§ EXERCISE BRIEF
Write out, without any change, the lines in the material below that run from the line with "Caption: in Tables" through the line with "Paper: PMC5625688", both included.
*** Opening of GIVEN ENTRIES ***
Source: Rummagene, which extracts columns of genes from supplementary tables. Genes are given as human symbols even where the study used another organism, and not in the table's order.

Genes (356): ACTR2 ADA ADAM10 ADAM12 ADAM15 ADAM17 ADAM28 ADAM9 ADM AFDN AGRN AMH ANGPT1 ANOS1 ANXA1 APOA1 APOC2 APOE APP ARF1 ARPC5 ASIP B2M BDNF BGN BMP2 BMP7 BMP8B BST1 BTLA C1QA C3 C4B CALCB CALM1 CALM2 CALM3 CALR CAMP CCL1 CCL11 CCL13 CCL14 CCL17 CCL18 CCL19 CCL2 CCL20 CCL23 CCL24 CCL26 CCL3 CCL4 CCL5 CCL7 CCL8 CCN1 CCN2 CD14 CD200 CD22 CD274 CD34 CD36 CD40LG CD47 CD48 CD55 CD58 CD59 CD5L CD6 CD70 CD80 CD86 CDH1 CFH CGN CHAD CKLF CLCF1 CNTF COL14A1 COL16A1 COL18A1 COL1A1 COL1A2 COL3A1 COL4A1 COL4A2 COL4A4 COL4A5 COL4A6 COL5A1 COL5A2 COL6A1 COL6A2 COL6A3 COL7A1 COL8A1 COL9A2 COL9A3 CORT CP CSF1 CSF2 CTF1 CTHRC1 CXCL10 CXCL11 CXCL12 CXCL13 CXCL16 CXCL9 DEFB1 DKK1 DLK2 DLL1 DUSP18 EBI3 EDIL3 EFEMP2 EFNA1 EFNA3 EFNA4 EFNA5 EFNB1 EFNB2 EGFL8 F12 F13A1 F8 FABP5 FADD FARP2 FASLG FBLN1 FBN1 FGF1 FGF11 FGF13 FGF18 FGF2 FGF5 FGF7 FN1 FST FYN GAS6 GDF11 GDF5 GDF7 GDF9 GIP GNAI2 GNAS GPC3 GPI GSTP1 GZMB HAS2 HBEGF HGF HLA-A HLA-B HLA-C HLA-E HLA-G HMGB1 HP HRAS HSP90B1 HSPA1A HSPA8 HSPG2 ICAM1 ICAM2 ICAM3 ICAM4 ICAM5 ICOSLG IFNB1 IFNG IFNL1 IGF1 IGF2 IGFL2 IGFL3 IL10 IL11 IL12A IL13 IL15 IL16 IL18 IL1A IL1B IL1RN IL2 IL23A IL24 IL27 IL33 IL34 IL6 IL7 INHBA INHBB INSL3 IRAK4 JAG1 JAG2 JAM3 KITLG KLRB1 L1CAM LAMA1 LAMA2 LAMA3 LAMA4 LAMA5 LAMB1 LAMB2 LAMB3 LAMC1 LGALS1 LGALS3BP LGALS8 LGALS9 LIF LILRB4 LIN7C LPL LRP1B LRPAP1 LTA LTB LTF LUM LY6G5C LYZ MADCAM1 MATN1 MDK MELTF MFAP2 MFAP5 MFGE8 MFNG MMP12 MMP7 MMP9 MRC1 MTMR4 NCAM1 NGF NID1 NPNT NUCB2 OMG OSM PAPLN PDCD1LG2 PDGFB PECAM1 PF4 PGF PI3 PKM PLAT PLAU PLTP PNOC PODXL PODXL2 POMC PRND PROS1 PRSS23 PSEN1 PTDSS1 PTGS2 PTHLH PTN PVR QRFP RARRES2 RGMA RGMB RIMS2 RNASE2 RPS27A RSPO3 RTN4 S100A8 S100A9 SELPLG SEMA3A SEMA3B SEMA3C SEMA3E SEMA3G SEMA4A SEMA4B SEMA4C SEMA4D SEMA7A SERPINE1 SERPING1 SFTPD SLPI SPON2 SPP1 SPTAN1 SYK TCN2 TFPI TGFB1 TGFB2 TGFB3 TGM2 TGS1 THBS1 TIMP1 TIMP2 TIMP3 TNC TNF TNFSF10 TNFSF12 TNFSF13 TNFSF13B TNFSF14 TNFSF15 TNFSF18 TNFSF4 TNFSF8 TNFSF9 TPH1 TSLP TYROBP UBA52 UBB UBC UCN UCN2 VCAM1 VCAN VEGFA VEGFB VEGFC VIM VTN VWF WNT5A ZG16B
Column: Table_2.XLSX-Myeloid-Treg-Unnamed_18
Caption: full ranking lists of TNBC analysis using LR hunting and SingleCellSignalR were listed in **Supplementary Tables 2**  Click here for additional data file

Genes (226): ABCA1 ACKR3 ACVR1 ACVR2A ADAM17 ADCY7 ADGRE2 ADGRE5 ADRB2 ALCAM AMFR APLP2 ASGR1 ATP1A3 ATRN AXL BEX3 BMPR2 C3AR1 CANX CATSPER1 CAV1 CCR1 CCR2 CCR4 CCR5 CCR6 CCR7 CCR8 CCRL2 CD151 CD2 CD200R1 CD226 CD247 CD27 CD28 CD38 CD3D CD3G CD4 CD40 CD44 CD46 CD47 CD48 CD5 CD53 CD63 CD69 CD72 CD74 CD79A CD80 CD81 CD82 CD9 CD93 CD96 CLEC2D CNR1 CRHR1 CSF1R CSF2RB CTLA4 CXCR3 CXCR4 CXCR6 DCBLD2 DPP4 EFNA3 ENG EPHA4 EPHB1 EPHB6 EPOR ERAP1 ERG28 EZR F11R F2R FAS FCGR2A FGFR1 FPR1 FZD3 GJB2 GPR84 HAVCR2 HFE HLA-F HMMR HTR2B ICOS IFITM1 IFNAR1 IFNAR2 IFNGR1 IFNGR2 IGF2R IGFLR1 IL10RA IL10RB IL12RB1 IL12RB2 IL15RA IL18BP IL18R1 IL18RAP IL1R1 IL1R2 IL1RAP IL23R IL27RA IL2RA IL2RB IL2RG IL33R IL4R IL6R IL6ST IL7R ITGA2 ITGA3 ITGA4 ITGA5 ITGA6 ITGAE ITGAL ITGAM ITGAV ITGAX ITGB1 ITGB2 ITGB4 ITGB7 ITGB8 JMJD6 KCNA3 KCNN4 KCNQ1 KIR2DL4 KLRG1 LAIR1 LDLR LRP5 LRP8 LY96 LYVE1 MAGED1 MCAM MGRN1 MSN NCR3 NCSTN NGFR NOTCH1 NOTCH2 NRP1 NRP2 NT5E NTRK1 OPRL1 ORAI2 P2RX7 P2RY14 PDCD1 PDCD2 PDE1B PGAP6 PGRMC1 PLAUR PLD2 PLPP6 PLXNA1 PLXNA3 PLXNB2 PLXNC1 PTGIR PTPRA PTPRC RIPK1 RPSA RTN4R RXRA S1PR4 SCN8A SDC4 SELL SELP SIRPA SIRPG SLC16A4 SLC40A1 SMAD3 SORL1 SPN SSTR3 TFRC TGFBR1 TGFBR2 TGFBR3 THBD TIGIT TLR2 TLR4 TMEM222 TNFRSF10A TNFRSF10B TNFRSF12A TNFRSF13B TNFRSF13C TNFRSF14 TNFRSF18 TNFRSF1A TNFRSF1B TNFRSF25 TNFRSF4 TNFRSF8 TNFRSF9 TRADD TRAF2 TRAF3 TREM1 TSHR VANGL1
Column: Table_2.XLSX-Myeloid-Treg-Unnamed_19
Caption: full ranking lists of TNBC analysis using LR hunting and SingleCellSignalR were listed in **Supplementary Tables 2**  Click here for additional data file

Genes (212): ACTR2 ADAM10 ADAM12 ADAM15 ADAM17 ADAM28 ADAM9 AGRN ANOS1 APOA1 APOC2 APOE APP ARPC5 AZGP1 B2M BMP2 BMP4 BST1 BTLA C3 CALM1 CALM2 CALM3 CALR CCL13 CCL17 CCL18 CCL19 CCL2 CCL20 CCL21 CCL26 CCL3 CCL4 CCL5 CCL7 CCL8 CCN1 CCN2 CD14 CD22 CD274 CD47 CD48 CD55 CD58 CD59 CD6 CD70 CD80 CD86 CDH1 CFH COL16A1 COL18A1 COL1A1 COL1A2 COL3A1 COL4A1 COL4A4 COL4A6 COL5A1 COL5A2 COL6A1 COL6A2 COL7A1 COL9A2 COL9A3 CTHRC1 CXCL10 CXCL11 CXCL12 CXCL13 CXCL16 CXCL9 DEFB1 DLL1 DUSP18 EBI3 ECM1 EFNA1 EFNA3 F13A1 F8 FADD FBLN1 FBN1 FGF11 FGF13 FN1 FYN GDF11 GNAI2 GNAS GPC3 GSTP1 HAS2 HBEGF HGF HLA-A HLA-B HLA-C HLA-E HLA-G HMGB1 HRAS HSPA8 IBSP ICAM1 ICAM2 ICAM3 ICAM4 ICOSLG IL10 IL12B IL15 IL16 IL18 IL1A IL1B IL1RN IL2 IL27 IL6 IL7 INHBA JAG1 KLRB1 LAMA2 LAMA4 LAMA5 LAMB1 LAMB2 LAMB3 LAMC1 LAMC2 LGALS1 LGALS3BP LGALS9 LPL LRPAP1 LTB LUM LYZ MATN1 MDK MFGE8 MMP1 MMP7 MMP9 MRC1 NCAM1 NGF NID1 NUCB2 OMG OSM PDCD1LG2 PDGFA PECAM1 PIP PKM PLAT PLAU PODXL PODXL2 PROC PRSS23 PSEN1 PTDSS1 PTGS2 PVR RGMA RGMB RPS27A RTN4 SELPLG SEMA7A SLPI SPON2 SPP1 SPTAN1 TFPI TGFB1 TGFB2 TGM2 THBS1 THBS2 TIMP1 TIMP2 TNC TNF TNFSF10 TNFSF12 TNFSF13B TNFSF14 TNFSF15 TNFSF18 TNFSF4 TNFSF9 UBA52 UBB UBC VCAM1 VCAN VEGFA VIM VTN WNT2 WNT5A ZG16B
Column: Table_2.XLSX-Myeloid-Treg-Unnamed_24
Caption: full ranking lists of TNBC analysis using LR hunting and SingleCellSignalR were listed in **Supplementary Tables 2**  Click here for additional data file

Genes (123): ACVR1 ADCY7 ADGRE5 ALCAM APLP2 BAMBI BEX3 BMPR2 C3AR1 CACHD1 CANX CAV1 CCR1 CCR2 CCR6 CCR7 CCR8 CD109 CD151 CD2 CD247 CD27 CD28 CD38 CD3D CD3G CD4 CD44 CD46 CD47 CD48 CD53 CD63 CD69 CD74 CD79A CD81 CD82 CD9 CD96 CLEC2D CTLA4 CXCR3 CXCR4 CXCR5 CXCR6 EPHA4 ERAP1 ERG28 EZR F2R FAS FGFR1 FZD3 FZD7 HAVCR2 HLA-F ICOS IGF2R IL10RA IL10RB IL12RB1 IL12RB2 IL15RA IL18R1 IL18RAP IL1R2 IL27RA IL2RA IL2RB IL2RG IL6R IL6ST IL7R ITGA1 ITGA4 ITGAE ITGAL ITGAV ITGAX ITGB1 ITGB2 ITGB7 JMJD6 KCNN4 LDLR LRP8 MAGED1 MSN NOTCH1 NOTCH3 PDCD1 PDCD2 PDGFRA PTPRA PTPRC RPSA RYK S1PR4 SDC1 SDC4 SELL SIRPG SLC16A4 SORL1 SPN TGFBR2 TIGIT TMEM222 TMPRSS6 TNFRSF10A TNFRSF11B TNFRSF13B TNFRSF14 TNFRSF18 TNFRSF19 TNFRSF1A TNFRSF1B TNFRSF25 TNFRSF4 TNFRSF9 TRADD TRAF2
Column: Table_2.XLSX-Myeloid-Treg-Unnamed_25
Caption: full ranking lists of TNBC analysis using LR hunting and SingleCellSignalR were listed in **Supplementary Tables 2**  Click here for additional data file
*** Close of GIVEN ENTRIES ***
*** Opening of GIVEN ENTRIES ***
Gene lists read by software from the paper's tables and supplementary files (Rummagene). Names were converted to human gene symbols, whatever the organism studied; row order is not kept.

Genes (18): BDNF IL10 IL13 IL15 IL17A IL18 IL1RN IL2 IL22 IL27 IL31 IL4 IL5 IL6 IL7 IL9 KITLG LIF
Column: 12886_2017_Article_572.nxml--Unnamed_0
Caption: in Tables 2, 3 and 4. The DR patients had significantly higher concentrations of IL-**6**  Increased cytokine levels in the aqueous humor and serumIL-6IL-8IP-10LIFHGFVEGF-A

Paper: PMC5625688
*** Close of GIVEN ENTRIES ***
§ ANSWER FOR THE TASK
Caption: in Tables 2, 3 and 4. The DR patients had significantly higher concentrations of IL-**6**  Increased cytokine levels in the aqueous humor and serumIL-6IL-8IP-10LIFHGFVEGF-A

Paper: PMC5625688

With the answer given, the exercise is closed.